EXERCISE AIM
The expected answer holds every line from the first line of the data below through the line containing "6. glutathione:lipid-hydroperoxide oxidoreductase", exactly as written, and no other line.
=== Section Start ===
Glutathione metabolism in Enterobacter sp. (strain 638)
Subsystem of Path2Models BMID000000141544, a genome-scale metabolic model of Enterobacter sp. (strain 638). It holds 20 reactions and 26 genes.
The model assigns no subsystems; reactions are grouped by the KEGG pathway of their KEGG reaction. Arrows are two-way because the pipeline did not curate directions.

1. D-glucose-6-phosphate:NADP+ 1-oxidoreductase (MNXR2456_i), EC 1.1.1.49
   H(+) + 6-O-phosphono-D-glucono-1,5-lactone + NADPH ⇌ NADP(+) + beta-D-glucose 6-phosphate(2-)  (intracellular)
   Genes: Ent638_2421 or MetaCyc_GJC8_1133_MONOMER
   KEGG R00835, R02736

2. 6-phospho-D-gluconate:NADP+ 2-oxidoreductase (decarboxylating) (MNXR2793_i), EC 1.1.1.-, 1.1.1.44
   CO(2) + D-ribulose 5-phosphate(2-) + NADPH ⇌ 6-phosphonatooxy-D-gluconate + NADP(+)  (intracellular)
   Genes: Ent638_2642 or MetaCyc_GJC8_343_MONOMER
   KEGG R01528

3. Isocitrate:NADP+ oxidoreductase (decarboxylating) (MNXR31729_i), EC 1.1.1.42
   CO(2) + 2-oxoglutarate + NADPH ⇌ NADP(+) + isocitrate(3-)  (intracellular)
   Genes: Ent638_1649
   KEGG R00267

4. glutathione:NADP+ oxidoreductase (MNXR2826_i), EC 1.6.4.2, 1.8.1.7
   H(+) + glutathione disulfide(2-) + NADPH ⇌ NADP(+) + 2 glutathione  (intracellular)
   Genes: Ent638_3913 or MetaCyc_GJC8_699_MONOMER
   KEGG R00115

5. glutathione:hydrogen-peroxide oxidoreductase (MNXR2828_i), EC 1.11.1.9
   hydrogen peroxide + 2 glutathione ⇌ glutathione disulfide(2-) + 2 H2O  (intracellular)
   Genes: Ent638_1732 or Ent638_2699 or MetaCyc_GJC8_292_MONOMER
   KEGG R00274

6. glutathione:lipid-hydroperoxide oxidoreductase (MNXR59453_i), EC 1.11.1.12
   lipid + glutathione disulfide(2-) + 2 H2O ⇌ alkyl hydroperoxide + 2 glutathione  (intracellular)
   Genes: MetaCyc_GJC8_292_MONOMER
   KEGG R03167

7. gamma-L-glutamyl-L-cysteine:glycine ligase (ADP-forming) (MNXR2832_i), EC 6.3.2.3
   H(+) + glutathione + ADP + phosphate ⇌ glycine + ATP + L-gamma-glutamyl-L-cysteinate(1-)  (intracellular)
   Genes: Ent638_3351
   KEGG R00497

8. L-glutamate:L-cysteine gamma-ligase (ADP-forming) (MNXR32879_i), EC 6.3.2.2
   H(+) + L-gamma-glutamyl-L-cysteinate(1-) + ADP + phosphate ⇌ ATP + L-cysteine zwitterion + L-glutamate  (intracellular)
   Genes: Ent638_3168
   KEGG R00894

9. L-cysteinylglycine dipeptidase (MNXR718_i), EC 3.4.11.1, 3.4.11.2, 3.4.11.23, 3.4.13.-, 3.4.13.18, 3.4.13.3
   H2O + L-cysteinylglycine ⇌ glycine + L-cysteine zwitterion  (intracellular)
   Genes: Ent638_1451 or Ent638_2983 or Ent638_3648 or Ent638_3020 or Ent638_0763
   KEGG R00899

10. R04951 (MNXR15854_i), EC 3.4.11.1, 3.4.11.2, 3.4.11.23, 3.4.13.-
   H2O + R-S-Cysteinylglycine ⇌ S-alkyl-L-cysteine + glycine  (intracellular)
   Genes: Ent638_1451 or Ent638_2983 or Ent638_3648 or Ent638_3020 or Ent638_0763
   KEGG R04951

11. (5-Glutamyl)-peptide:amino-acid 5-glutamyltransferase (MNXR48635_i), EC 2.3.2.2
   H2O + R-S-Glutathione ⇌ H(+) + R-S-Cysteinylglycine + L-glutamate  (intracellular)
   Genes: Ent638_0756 or Ent638_3850
   KEGG R03916

12. glutathione gamma-glutamylaminopeptidase (MNXR31648_i), EC 2.3.2.2, 3.4.11.4, 3.4.19.13
   H2O + glutathione ⇌ L-cysteinylglycine + L-glutamate  (intracellular)
   Genes: Ent638_0756 or Ent638_3850
   KEGG R00494

13. glutathione:L-amino-acid 5-glutamyltransferase (MNXR54737_i), EC 2.3.2.2
   H(+) + an L-amino acid + glutathione ⇌ 5-L-glutamyl amino acid + L-cysteinylglycine  (intracellular)
   Genes: Ent638_0756 or Ent638_3850
   KEGG R01262

14. RX:glutathione R-transferase (MNXR51629_i), EC 2.5.1.18
   hexyl group + R-S-Glutathione ⇌ glutathione + RX  (intracellular)
   Genes: Ent638_0268 or Ent638_1813
   KEGG R03522

15. gamma-L-glutamyl-L-cysteinyl-glycine:spermidine ligase (ADP-forming) (MNXR2823_i), EC 6.3.1.8, 6.3.1.9
   H(+) + glutathionylspermidinium(2+) + ADP + phosphate ⇌ spermidine(3+) + ATP + glutathione  (intracellular)
   Genes: Ent638_3393
   KEGG R01917

16. gamma-L-glutamyl-L-cysteinyl-glycine:spermidine amidase (MNXR2822_i), EC 3.5.1.-, 3.5.1.78
   spermidine(3+) + glutathione ⇌ glutathionylspermidinium(2+) + H2O  (intracellular)
   Genes: Ent638_3393
   KEGG R01918

17. S-adenosylmethioninamine:putrescine 3-aminopropyltransferase (MNXR4892_i), EC 2.5.1.16
   H(+) + spermidine(3+) + 5'-S-methyl-5'-thioadenosine ⇌ putrescine + S-adenosylmethioninaminium  (intracellular)
   Genes: Ent638_0669 or MetaCyc_GJC8_830_MONOMER
   KEGG R01920

18. S-adenosylmethioninamine:spermidine 3-aminopropyltransferase (MNXR4895_i), EC 2.5.1.16, 2.5.1.22
   H(+) + 5'-S-methyl-5'-thioadenosine + spermine(4+) ⇌ spermidine(3+) + S-adenosylmethioninaminium  (intracellular)
   Genes: Ent638_0669
   KEGG R02869

19. S-adenosylmethioninamine:cadaverine 3-aminopropyltransferase (MNXR60752_i), EC 2.5.1.16
   H(+) + 5'-S-methyl-5'-thioadenosine + aminopropylcadaverine ⇌ S-adenosylmethioninaminium + cadaverine  (intracellular)
   Genes: Ent638_0669
   KEGG R08359

20. L-ornithine carboxy-lyase (putrescine-forming) (MNXR3986_i), EC 4.1.1.17
   H(+) + L-ornithinium(1+) ⇌ putrescine + CO(2)  (intracellular)
   Genes: Ent638_1205 or Ent638_3380
   KEGG R00670

Genes: Ent638_2642, MetaCyc_GJC8_343_MONOMER, Ent638_2421, MetaCyc_GJC8_1133_MONOMER, Ent638_0669, MetaCyc_GJC8_830_MONOMER, Ent638_1205, Ent638_3380, Ent638_1451, Ent638_2983, Ent638_3648, Ent638_3020, Ent638_0763, Ent638_0756, Ent638_3850, Ent638_1732, Ent638_2699, MetaCyc_GJC8_292_MONOMER, Ent638_1649, Ent638_3351, Ent638_3168, Ent638_0268, Ent638_1813, Ent638_3393, Ent638_3913, MetaCyc_GJC8_699_MONOMER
=== Section End ===
EXERCISE RESULT
Glutathione metabolism in Enterobacter sp. (strain 638)
Subsystem of Path2Models BMID000000141544, a genome-scale metabolic model of Enterobacter sp. (strain 638). It holds 20 reactions and 26 genes.
The model assigns no subsystems; reactions are grouped by the KEGG pathway of their KEGG reaction. Arrows are two-way because the pipeline did not curate directions.

1. D-glucose-6-phosphate:NADP+ 1-oxidoreductase (MNXR2456_i), EC 1.1.1.49
   H(+) + 6-O-phosphono-D-glucono-1,5-lactone + NADPH ⇌ NADP(+) + beta-D-glucose 6-phosphate(2-)  (intracellular)
   Genes: Ent638_2421 or MetaCyc_GJC8_1133_MONOMER
   KEGG R00835, R02736

2. 6-phospho-D-gluconate:NADP+ 2-oxidoreductase (decarboxylating) (MNXR2793_i), EC 1.1.1.-, 1.1.1.44
   CO(2) + D-ribulose 5-phosphate(2-) + NADPH ⇌ 6-phosphonatooxy-D-gluconate + NADP(+)  (intracellular)
   Genes: Ent638_2642 or MetaCyc_GJC8_343_MONOMER
   KEGG R01528

3. Isocitrate:NADP+ oxidoreductase (decarboxylating) (MNXR31729_i), EC 1.1.1.42
   CO(2) + 2-oxoglutarate + NADPH ⇌ NADP(+) + isocitrate(3-)  (intracellular)
   Genes: Ent638_1649
   KEGG R00267

4. glutathione:NADP+ oxidoreductase (MNXR2826_i), EC 1.6.4.2, 1.8.1.7
   H(+) + glutathione disulfide(2-) + NADPH ⇌ NADP(+) + 2 glutathione  (intracellular)
   Genes: Ent638_3913 or MetaCyc_GJC8_699_MONOMER
   KEGG R00115

5. glutathione:hydrogen-peroxide oxidoreductase (MNXR2828_i), EC 1.11.1.9
   hydrogen peroxide + 2 glutathione ⇌ glutathione disulfide(2-) + 2 H2O  (intracellular)
   Genes: Ent638_1732 or Ent638_2699 or MetaCyc_GJC8_292_MONOMER
   KEGG R00274

6. glutathione:lipid-hydroperoxide oxidoreductase (MNXR59453_i), EC 1.11.1.12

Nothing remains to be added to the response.